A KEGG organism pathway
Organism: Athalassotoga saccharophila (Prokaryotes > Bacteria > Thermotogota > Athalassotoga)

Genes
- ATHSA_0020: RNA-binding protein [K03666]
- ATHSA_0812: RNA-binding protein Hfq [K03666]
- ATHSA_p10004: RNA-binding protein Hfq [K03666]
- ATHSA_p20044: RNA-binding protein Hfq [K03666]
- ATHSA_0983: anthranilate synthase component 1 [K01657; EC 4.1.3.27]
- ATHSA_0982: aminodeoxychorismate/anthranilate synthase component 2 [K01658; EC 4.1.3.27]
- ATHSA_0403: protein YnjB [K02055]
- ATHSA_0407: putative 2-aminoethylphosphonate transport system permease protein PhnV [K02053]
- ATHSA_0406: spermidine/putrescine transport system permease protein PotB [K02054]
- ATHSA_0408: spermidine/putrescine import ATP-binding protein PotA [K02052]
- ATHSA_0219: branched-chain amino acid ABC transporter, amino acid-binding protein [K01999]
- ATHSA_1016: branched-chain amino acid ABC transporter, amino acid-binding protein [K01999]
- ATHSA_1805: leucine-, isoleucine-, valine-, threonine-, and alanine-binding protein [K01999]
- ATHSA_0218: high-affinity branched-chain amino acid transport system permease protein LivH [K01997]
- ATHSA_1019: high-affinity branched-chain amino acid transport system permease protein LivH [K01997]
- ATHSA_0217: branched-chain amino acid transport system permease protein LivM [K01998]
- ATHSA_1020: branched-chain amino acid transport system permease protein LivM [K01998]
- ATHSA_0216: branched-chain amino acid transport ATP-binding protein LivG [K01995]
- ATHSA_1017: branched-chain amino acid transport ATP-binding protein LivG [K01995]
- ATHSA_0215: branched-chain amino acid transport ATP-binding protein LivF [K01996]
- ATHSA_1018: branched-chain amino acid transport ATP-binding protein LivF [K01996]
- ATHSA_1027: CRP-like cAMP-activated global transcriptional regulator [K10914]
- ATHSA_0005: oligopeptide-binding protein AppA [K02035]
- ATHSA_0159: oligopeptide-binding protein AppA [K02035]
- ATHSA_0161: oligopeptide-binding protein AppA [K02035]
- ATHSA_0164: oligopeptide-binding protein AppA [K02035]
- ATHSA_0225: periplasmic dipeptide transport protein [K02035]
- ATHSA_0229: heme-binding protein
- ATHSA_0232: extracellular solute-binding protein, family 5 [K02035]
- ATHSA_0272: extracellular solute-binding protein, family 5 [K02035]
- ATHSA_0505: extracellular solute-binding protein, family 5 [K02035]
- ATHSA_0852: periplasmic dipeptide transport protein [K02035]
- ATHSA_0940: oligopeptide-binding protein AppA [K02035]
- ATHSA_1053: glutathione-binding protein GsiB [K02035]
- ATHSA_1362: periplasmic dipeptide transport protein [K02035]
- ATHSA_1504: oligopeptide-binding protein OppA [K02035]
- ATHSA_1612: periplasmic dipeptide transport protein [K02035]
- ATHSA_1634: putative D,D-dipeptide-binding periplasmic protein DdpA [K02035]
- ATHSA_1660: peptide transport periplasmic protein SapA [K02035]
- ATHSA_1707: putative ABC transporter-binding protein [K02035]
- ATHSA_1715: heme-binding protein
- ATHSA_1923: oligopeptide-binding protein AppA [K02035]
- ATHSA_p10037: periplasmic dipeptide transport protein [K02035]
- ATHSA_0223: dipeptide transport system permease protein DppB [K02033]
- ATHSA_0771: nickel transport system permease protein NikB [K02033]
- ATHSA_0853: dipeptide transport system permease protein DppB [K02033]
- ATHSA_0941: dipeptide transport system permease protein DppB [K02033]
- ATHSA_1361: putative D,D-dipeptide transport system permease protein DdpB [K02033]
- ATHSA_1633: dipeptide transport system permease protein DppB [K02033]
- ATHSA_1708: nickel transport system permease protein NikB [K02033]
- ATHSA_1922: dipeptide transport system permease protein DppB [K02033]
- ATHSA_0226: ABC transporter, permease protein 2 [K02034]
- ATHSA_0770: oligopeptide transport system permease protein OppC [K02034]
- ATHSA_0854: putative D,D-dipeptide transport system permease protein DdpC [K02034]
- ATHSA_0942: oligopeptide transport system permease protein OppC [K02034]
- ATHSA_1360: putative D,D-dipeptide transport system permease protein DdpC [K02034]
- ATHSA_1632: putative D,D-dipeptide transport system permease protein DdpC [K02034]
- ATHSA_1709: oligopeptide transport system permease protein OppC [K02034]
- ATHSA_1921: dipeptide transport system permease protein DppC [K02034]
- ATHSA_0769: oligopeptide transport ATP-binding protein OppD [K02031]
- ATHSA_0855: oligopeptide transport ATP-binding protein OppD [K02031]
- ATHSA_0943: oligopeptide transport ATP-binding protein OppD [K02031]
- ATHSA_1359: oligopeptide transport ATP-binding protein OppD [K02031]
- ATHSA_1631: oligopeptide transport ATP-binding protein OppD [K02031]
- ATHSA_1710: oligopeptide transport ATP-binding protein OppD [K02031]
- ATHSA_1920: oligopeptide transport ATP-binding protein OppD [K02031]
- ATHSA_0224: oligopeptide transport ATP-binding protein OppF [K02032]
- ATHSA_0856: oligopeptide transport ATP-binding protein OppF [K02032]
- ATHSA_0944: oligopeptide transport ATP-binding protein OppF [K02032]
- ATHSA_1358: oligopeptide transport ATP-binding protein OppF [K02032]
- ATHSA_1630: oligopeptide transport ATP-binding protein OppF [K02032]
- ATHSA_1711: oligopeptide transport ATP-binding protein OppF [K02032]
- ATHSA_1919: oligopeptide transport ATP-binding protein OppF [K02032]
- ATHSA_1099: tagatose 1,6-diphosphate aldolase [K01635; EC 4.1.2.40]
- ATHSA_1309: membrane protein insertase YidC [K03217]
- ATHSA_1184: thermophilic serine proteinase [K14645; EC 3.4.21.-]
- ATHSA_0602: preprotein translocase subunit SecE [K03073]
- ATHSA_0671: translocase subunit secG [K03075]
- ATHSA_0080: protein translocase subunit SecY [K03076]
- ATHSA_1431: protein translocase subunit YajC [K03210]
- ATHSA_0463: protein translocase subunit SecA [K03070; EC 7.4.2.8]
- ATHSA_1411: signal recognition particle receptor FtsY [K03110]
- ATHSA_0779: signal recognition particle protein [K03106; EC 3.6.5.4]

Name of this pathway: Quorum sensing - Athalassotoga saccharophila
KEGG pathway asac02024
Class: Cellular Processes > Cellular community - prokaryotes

---

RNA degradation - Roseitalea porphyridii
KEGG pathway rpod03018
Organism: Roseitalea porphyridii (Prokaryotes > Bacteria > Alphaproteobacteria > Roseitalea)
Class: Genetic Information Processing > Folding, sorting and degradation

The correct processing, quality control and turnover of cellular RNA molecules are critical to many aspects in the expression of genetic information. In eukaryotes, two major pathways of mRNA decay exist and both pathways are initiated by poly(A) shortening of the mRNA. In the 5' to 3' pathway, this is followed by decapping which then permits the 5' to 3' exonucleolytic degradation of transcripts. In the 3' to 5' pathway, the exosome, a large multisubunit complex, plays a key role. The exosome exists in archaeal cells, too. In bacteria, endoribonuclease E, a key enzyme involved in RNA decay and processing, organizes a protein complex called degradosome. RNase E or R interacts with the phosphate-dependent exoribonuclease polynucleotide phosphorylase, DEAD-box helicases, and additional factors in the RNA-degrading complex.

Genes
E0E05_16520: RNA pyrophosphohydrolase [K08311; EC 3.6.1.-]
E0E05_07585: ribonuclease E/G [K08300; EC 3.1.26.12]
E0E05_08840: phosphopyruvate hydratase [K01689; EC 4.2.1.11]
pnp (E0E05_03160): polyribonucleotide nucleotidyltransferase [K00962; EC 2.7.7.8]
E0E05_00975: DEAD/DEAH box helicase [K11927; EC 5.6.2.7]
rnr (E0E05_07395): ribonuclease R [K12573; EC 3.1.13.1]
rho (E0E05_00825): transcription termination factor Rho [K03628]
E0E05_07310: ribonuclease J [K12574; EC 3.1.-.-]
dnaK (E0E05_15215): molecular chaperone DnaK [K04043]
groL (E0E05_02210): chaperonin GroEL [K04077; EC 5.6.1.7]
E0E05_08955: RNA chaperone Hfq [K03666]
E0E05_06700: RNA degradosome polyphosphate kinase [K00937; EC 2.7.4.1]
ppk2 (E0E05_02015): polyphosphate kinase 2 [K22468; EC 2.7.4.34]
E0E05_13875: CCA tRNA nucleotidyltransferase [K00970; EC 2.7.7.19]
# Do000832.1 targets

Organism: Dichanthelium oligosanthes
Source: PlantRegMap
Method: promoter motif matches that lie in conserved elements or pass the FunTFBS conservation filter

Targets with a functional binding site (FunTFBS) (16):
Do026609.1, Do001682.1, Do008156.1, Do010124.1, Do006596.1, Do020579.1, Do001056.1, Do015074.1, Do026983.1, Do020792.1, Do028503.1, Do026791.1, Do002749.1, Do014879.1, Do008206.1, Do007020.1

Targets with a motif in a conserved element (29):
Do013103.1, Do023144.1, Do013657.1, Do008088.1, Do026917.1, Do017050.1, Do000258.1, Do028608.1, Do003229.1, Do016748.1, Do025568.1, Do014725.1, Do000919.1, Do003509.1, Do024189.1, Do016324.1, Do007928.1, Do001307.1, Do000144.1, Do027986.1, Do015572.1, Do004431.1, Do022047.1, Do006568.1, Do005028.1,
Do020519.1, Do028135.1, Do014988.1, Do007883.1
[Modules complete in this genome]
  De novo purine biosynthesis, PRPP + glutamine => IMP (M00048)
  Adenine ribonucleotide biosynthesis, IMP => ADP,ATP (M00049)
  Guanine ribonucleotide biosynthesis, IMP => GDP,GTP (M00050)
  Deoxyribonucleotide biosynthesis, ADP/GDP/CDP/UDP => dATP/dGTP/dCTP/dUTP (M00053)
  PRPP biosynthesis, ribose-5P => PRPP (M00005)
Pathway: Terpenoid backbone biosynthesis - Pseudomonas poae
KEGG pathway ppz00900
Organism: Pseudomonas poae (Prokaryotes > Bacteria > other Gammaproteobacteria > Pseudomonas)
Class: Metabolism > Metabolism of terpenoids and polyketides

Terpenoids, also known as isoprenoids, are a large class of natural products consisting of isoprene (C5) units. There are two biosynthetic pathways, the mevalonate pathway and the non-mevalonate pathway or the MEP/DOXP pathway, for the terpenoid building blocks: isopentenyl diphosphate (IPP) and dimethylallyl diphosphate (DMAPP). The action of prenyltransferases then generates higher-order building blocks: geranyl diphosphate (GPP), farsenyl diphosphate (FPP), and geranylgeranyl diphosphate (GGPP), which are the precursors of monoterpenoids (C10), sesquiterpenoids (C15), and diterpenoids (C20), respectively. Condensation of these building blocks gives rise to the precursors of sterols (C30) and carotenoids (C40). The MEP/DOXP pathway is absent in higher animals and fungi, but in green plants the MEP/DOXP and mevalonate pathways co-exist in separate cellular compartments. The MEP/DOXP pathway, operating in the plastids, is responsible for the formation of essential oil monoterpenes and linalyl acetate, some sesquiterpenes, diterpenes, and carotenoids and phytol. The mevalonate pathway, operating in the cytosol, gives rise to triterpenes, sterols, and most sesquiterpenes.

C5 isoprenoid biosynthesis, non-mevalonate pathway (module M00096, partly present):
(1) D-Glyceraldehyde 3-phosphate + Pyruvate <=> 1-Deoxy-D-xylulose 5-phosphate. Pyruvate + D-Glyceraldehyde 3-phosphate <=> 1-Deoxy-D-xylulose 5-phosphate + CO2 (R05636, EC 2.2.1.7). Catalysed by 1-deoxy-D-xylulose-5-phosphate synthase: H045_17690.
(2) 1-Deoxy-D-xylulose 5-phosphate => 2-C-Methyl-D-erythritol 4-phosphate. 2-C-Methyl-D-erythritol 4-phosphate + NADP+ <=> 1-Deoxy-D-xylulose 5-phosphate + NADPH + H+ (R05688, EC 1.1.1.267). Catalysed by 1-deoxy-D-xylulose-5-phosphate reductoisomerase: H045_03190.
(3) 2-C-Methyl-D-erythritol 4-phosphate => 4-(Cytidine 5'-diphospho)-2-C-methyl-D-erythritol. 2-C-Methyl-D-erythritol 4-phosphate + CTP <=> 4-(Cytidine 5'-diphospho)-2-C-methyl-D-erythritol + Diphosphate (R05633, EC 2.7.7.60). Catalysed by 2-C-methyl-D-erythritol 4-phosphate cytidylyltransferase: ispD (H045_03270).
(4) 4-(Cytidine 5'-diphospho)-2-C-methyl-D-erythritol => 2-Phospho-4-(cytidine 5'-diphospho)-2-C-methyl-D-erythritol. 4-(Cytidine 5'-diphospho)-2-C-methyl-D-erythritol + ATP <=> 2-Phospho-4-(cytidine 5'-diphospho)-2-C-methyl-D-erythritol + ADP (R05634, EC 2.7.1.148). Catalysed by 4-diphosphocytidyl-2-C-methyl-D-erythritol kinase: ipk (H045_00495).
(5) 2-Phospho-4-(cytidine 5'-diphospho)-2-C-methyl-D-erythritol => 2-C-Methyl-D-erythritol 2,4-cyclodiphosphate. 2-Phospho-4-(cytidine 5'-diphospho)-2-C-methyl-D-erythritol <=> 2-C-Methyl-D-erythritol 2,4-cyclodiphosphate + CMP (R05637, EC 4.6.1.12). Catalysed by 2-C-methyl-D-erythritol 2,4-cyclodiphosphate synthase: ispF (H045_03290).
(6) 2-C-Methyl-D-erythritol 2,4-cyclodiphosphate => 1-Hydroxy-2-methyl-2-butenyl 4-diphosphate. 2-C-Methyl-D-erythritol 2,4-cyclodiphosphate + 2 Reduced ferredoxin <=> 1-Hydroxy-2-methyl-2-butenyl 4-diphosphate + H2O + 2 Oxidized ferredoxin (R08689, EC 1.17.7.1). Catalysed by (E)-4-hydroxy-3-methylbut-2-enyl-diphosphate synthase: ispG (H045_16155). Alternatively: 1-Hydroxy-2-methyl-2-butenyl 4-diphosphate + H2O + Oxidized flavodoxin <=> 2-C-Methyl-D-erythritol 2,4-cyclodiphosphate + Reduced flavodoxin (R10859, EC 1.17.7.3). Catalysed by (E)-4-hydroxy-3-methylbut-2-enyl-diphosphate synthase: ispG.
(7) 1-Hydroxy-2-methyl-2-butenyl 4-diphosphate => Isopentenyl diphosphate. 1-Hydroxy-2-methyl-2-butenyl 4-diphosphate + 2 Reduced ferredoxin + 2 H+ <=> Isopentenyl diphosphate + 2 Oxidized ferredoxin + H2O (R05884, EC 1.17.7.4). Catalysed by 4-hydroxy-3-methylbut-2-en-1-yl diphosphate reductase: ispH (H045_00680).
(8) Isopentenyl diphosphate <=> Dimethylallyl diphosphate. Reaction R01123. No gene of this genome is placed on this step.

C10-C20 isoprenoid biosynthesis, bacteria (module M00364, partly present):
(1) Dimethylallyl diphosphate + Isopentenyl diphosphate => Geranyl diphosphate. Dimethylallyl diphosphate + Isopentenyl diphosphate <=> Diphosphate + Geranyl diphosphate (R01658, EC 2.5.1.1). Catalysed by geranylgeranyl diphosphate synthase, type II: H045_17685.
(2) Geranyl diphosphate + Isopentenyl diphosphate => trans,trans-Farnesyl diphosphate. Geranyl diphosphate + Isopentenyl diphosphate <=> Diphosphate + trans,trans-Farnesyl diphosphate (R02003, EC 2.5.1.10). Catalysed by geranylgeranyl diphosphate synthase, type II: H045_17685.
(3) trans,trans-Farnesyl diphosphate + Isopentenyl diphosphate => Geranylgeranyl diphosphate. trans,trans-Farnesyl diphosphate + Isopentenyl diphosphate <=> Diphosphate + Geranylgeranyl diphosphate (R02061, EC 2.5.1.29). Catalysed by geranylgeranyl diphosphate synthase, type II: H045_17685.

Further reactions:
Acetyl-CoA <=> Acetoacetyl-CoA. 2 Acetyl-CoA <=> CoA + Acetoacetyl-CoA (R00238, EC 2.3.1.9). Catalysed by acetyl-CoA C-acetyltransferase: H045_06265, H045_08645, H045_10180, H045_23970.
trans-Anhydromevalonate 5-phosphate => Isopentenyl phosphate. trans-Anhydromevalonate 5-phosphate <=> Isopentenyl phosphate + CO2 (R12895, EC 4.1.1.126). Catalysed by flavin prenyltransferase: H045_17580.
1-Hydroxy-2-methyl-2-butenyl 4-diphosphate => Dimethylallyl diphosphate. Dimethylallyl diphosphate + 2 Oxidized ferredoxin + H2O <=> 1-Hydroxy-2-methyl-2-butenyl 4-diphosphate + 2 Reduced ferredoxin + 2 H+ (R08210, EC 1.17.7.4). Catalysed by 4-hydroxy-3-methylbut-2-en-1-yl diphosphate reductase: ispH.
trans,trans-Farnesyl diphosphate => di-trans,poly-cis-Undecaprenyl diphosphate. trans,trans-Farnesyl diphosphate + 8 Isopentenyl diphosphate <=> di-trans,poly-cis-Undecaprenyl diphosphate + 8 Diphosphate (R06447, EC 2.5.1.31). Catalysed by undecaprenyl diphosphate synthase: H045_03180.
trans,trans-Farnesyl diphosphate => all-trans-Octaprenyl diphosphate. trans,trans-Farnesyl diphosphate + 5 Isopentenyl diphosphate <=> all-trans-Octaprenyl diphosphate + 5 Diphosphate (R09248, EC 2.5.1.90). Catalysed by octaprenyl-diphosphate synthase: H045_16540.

...

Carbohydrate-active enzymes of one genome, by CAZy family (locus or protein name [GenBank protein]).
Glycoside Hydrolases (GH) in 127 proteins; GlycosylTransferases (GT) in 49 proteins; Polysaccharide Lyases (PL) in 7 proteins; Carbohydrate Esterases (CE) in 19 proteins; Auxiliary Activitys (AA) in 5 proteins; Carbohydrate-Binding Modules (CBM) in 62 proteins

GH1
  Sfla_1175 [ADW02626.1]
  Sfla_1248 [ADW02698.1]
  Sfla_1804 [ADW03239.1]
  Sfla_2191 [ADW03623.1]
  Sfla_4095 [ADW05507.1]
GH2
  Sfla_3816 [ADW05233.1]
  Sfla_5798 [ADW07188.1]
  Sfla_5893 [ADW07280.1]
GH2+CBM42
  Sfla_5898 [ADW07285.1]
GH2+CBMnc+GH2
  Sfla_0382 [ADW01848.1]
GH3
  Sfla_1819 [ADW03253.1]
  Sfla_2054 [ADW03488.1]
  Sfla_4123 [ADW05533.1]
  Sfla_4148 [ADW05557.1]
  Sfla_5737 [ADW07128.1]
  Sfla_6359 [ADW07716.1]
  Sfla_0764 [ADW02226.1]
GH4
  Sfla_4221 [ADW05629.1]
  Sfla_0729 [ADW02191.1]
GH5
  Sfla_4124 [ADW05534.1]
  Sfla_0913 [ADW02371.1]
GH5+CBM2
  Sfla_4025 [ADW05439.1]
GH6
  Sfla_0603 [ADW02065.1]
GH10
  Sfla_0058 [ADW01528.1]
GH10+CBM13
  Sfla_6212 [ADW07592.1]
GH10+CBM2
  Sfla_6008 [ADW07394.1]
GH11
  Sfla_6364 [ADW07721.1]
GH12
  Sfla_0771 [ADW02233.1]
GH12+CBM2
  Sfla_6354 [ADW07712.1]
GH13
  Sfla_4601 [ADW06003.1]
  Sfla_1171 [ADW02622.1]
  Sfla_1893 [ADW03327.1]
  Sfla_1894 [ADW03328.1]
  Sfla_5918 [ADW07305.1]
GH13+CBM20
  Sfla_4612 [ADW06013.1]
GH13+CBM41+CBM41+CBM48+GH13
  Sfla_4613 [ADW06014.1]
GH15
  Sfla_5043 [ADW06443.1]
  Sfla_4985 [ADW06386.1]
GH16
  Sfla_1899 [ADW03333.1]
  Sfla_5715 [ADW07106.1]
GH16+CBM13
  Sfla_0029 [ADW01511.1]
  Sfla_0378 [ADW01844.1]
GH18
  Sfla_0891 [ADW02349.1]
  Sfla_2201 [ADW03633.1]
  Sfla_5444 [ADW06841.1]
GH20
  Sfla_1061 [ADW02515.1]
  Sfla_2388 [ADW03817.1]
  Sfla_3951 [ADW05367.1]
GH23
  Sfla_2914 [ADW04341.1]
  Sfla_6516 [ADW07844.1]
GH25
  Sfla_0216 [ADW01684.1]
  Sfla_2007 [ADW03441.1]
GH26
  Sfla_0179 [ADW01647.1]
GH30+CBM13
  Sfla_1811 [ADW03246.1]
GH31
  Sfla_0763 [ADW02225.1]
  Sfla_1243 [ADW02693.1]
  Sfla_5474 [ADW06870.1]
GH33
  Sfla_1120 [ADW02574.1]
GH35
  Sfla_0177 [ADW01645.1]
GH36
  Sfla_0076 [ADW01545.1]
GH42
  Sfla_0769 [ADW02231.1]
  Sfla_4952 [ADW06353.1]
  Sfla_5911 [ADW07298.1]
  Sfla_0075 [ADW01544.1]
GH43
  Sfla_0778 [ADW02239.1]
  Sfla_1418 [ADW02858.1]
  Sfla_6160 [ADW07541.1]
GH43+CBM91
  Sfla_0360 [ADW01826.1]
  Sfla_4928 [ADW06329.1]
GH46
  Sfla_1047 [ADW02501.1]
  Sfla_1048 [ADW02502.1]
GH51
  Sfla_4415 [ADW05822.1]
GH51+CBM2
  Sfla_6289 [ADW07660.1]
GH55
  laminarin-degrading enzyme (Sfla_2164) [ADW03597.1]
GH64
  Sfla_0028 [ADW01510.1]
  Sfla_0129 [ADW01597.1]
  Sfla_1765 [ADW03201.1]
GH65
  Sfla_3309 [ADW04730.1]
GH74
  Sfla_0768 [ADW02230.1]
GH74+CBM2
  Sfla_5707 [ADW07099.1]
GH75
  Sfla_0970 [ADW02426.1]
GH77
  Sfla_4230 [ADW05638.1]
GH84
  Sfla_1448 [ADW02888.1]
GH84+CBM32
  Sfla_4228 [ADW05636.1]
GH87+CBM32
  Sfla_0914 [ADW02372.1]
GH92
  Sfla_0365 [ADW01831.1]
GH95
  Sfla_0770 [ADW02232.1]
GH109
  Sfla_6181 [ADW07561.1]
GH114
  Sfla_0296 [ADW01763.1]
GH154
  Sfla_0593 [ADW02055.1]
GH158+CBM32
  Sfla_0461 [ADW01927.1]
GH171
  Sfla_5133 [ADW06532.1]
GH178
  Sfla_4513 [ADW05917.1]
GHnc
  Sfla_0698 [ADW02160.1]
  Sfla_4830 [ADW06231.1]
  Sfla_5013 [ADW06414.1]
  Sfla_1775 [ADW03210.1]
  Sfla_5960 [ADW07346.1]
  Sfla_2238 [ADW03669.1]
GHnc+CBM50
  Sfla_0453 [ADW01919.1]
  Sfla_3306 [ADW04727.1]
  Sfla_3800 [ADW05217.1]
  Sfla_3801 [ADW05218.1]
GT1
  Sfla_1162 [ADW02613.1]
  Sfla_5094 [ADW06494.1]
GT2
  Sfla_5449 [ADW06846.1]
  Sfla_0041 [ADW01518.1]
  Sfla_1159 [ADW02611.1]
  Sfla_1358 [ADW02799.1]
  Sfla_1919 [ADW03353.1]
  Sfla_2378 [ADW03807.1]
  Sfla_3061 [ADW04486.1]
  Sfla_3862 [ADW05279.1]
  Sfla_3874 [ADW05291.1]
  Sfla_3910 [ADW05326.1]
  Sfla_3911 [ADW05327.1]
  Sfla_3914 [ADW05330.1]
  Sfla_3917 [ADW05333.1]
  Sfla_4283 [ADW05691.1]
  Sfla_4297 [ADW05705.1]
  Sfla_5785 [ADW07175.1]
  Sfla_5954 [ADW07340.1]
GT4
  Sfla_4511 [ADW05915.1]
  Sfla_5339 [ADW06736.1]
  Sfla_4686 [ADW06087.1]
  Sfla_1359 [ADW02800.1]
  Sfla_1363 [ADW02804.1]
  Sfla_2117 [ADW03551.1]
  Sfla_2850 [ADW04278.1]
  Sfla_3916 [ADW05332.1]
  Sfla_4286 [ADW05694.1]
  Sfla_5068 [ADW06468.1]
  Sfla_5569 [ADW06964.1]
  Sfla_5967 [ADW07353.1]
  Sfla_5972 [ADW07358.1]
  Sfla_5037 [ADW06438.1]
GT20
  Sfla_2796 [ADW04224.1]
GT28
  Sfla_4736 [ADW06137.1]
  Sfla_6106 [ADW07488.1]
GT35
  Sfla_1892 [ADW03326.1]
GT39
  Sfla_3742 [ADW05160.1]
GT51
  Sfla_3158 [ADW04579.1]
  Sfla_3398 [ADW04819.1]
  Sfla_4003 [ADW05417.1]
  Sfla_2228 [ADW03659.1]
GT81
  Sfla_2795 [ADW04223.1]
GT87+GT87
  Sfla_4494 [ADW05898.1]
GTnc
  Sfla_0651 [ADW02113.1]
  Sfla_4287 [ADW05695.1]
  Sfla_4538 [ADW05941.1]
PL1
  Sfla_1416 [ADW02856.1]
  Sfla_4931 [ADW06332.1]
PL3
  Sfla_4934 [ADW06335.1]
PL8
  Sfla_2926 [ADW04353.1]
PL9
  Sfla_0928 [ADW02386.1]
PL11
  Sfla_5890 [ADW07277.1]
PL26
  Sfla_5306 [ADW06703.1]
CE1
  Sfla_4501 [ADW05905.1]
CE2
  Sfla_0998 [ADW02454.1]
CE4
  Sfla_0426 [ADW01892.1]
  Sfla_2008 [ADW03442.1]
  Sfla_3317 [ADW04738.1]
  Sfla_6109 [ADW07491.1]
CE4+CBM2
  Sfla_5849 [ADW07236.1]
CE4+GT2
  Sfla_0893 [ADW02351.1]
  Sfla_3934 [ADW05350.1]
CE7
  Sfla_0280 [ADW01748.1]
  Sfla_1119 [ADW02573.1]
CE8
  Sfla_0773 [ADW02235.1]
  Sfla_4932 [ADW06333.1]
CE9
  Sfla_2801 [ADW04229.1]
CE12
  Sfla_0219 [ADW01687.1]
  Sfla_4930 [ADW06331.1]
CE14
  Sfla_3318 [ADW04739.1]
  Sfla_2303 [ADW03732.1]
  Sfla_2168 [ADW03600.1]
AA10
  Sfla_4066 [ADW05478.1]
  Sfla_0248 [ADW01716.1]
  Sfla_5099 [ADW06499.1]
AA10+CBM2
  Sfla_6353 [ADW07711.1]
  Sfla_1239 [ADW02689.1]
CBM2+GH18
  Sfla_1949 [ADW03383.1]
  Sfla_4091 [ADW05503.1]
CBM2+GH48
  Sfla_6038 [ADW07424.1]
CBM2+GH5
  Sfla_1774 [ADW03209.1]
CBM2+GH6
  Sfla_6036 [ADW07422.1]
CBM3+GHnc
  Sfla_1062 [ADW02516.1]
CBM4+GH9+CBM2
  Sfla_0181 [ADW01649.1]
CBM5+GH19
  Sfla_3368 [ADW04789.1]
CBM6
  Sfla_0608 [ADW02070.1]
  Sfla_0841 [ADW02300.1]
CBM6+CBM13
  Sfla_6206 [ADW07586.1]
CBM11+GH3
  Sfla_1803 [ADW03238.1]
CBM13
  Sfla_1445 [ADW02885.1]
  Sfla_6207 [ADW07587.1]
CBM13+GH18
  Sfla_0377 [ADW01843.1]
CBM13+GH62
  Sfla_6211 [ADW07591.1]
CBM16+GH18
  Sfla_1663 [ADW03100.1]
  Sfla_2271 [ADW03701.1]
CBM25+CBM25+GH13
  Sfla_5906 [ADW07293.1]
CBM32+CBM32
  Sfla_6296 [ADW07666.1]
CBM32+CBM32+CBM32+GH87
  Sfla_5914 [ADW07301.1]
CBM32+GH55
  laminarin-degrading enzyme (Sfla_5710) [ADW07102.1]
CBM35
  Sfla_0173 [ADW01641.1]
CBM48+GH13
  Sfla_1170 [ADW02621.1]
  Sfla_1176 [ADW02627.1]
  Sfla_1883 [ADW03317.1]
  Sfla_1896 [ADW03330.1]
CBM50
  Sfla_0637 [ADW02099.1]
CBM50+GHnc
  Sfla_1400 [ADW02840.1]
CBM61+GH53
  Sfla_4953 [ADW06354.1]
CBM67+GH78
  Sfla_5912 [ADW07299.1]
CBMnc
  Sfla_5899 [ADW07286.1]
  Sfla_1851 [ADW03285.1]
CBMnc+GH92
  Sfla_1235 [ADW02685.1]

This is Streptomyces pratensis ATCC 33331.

About this task -
Copy every line of the data above in which the string "transporter" appears.

Reply -
- ATHSA_0219: branched-chain amino acid ABC transporter, amino acid-binding protein [K01999]
- ATHSA_1016: branched-chain amino acid ABC transporter, amino acid-binding protein [K01999]
- ATHSA_1707: putative ABC transporter-binding protein [K02035]
- ATHSA_0226: ABC transporter, permease protein 2 [K02034]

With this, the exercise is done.